_ACTIVITY_. Produce a character-for-character copy of the data below.

Segment Open

[Ubiquinone biosynthesis, eukaryotes, 4-hydroxybenzoate + polyprenyl-PP => ubiquinone (module M00128, complete in this genome)]
1. 4-Hydroxybenzoate + all-trans-Polyprenyl diphosphate => 4-Hydroxy-3-polyprenylbenzoate. all-trans-Polyprenyl diphosphate + 4-Hydroxybenzoate <=> 4-Hydroxy-3-polyprenylbenzoate + Diphosphate (R05000, EC 2.5.1.39). Catalysed by 4-hydroxybenzoate polyprenyltransferase: Coq2 (100722163).
2. 4-Hydroxy-3-polyprenylbenzoate => 3,4-Dihydroxy-5-polyprenylbenzoate. 4-Hydroxy-3-polyprenylbenzoate + 2 Reduced [2Fe-2S] ferredoxin + Oxygen + 2 H+ <=> 3,4-Dihydroxy-5-polyprenylbenzoate + 2 Oxidized [2Fe-2S] ferredoxin + H2O (R08770, EC 1.14.15.45). Catalysed by 4-hydroxy-3-polyprenylbenzoate 5-hydroxylase / 2-methoxy-6-polyprenylphenol 4-hydroxylase: Coq6 (100731940).
3. 3,4-Dihydroxy-5-polyprenylbenzoate => 3-Methoxy-4-hydroxy-5-polyprenylbenzoate. 3,4-Dihydroxy-5-polyprenylbenzoate + S-Adenosyl-L-methionine <=> 3-Methoxy-4-hydroxy-5-polyprenylbenzoate + S-Adenosyl-L-homocysteine (R08771, EC 2.1.1.114). Catalysed by polyprenyldihydroxybenzoate methyltransferase / 3-demethylubiquinol 3-O-methyltransferase: Coq3 (100724558).
4. 3-Methoxy-4-hydroxy-5-polyprenylbenzoate => 2-Polyprenyl-6-methoxyphenol. 3-Methoxy-4-hydroxy-5-polyprenylbenzoate <=> 2-Polyprenyl-6-methoxyphenol + CO2 (R08772, EC 4.1.1.130). Catalysed by 4-hydroxy-3-methoxy-5-polyprenylbenzoate decarboxylase: Coq4 (100716264).
5. 2-Polyprenyl-6-methoxyphenol => 2-Methoxy-6-all-trans-polyprenyl-1,4-benzoquinol. 2-Polyprenyl-6-methoxyphenol + 2 Reduced [2Fe-2S] ferredoxin + Oxygen + 2 H+ <=> 2-Methoxy-6-all-trans-polyprenyl-1,4-benzoquinol + 2 Oxidized [2Fe-2S] ferredoxin + H2O (R13426, EC 1.14.15.46). Catalysed by 4-hydroxy-3-polyprenylbenzoate 5-hydroxylase / 2-methoxy-6-polyprenylphenol 4-hydroxylase: Coq6.
6. 2-Methoxy-6-all-trans-polyprenyl-1,4-benzoquinol => 5-Methoxy-2-methyl-3-(all-trans-polyprenyl)benzene-1,4-diol. S-Adenosyl-L-methionine + 2-Methoxy-6-all-trans-polyprenyl-1,4-benzoquinol <=> S-Adenosyl-L-homocysteine + 5-Methoxy-2-methyl-3-(all-trans-polyprenyl)benzene-1,4-diol (R09737, EC 2.1.1.201). Catalysed by 2-methoxy-6-polyprenyl-1,4-benzoquinol methylase: Coq5 (100723688).
7. 5-Methoxy-2-methyl-3-(all-trans-polyprenyl)benzene-1,4-diol => 2-Polyprenyl-3-methyl-6-methoxy-1,4-benzoquinone. Reaction R13456. No gene of this genome is placed on this step.
8. 2-Polyprenyl-3-methyl-6-methoxy-1,4-benzoquinone => 2-Polyprenyl-3-methyl-5-hydroxy-6-methoxy-1,4-benzoquinone. 2-Polyprenyl-3-methyl-6-methoxy-1,4-benzoquinone + NADH + Oxygen <=> 2-Polyprenyl-3-methyl-5-hydroxy-6-methoxy-1,4-benzoquinone + NAD+ + H2O (R13408, EC 1.14.13.253). Catalysed by 3-demethoxyubiquinone 3-hydroxylase (NADH): Coq7 (100735871).
9. 2-Polyprenyl-3-methyl-5-hydroxy-6-methoxy-1,4-benzoquinone => Ubiquinone. 2-Polyprenyl-3-methyl-5-hydroxy-6-methoxy-1,4-benzoquinone + S-Adenosyl-L-methionine <=> Ubiquinone + S-Adenosyl-L-homocysteine (R08781, EC 2.1.1.64). Catalysed by polyprenyldihydroxybenzoate methyltransferase / 3-demethylubiquinol 3-O-methyltransferase: Coq3.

Segment Closed

_EXERCISE RESPONSE_.
[Ubiquinone biosynthesis, eukaryotes, 4-hydroxybenzoate + polyprenyl-PP => ubiquinone (module M00128, complete in this genome)]
1. 4-Hydroxybenzoate + all-trans-Polyprenyl diphosphate => 4-Hydroxy-3-polyprenylbenzoate. all-trans-Polyprenyl diphosphate + 4-Hydroxybenzoate <=> 4-Hydroxy-3-polyprenylbenzoate + Diphosphate (R05000, EC 2.5.1.39). Catalysed by 4-hydroxybenzoate polyprenyltransferase: Coq2 (100722163).
2. 4-Hydroxy-3-polyprenylbenzoate => 3,4-Dihydroxy-5-polyprenylbenzoate. 4-Hydroxy-3-polyprenylbenzoate + 2 Reduced [2Fe-2S] ferredoxin + Oxygen + 2 H+ <=> 3,4-Dihydroxy-5-polyprenylbenzoate + 2 Oxidized [2Fe-2S] ferredoxin + H2O (R08770, EC 1.14.15.45). Catalysed by 4-hydroxy-3-polyprenylbenzoate 5-hydroxylase / 2-methoxy-6-polyprenylphenol 4-hydroxylase: Coq6 (100731940).
3. 3,4-Dihydroxy-5-polyprenylbenzoate => 3-Methoxy-4-hydroxy-5-polyprenylbenzoate. 3,4-Dihydroxy-5-polyprenylbenzoate + S-Adenosyl-L-methionine <=> 3-Methoxy-4-hydroxy-5-polyprenylbenzoate + S-Adenosyl-L-homocysteine (R08771, EC 2.1.1.114). Catalysed by polyprenyldihydroxybenzoate methyltransferase / 3-demethylubiquinol 3-O-methyltransferase: Coq3 (100724558).
4. 3-Methoxy-4-hydroxy-5-polyprenylbenzoate => 2-Polyprenyl-6-methoxyphenol. 3-Methoxy-4-hydroxy-5-polyprenylbenzoate <=> 2-Polyprenyl-6-methoxyphenol + CO2 (R08772, EC 4.1.1.130). Catalysed by 4-hydroxy-3-methoxy-5-polyprenylbenzoate decarboxylase: Coq4 (100716264).
5. 2-Polyprenyl-6-methoxyphenol => 2-Methoxy-6-all-trans-polyprenyl-1,4-benzoquinol. 2-Polyprenyl-6-methoxyphenol + 2 Reduced [2Fe-2S] ferredoxin + Oxygen + 2 H+ <=> 2-Methoxy-6-all-trans-polyprenyl-1,4-benzoquinol + 2 Oxidized [2Fe-2S] ferredoxin + H2O (R13426, EC 1.14.15.46). Catalysed by 4-hydroxy-3-polyprenylbenzoate 5-hydroxylase / 2-methoxy-6-polyprenylphenol 4-hydroxylase: Coq6.
6. 2-Methoxy-6-all-trans-polyprenyl-1,4-benzoquinol => 5-Methoxy-2-methyl-3-(all-trans-polyprenyl)benzene-1,4-diol. S-Adenosyl-L-methionine + 2-Methoxy-6-all-trans-polyprenyl-1,4-benzoquinol <=> S-Adenosyl-L-homocysteine + 5-Methoxy-2-methyl-3-(all-trans-polyprenyl)benzene-1,4-diol (R09737, EC 2.1.1.201). Catalysed by 2-methoxy-6-polyprenyl-1,4-benzoquinol methylase: Coq5 (100723688).
7. 5-Methoxy-2-methyl-3-(all-trans-polyprenyl)benzene-1,4-diol => 2-Polyprenyl-3-methyl-6-methoxy-1,4-benzoquinone. Reaction R13456. No gene of this genome is placed on this step.
8. 2-Polyprenyl-3-methyl-6-methoxy-1,4-benzoquinone => 2-Polyprenyl-3-methyl-5-hydroxy-6-methoxy-1,4-benzoquinone. 2-Polyprenyl-3-methyl-6-methoxy-1,4-benzoquinone + NADH + Oxygen <=> 2-Polyprenyl-3-methyl-5-hydroxy-6-methoxy-1,4-benzoquinone + NAD+ + H2O (R13408, EC 1.14.13.253). Catalysed by 3-demethoxyubiquinone 3-hydroxylase (NADH): Coq7 (100735871).
9. 2-Polyprenyl-3-methyl-5-hydroxy-6-methoxy-1,4-benzoquinone => Ubiquinone. 2-Polyprenyl-3-methyl-5-hydroxy-6-methoxy-1,4-benzoquinone + S-Adenosyl-L-methionine <=> Ubiquinone + S-Adenosyl-L-homocysteine (R08781, EC 2.1.1.64). Catalysed by polyprenyldihydroxybenzoate methyltransferase / 3-demethylubiquinol 3-O-methyltransferase: Coq3.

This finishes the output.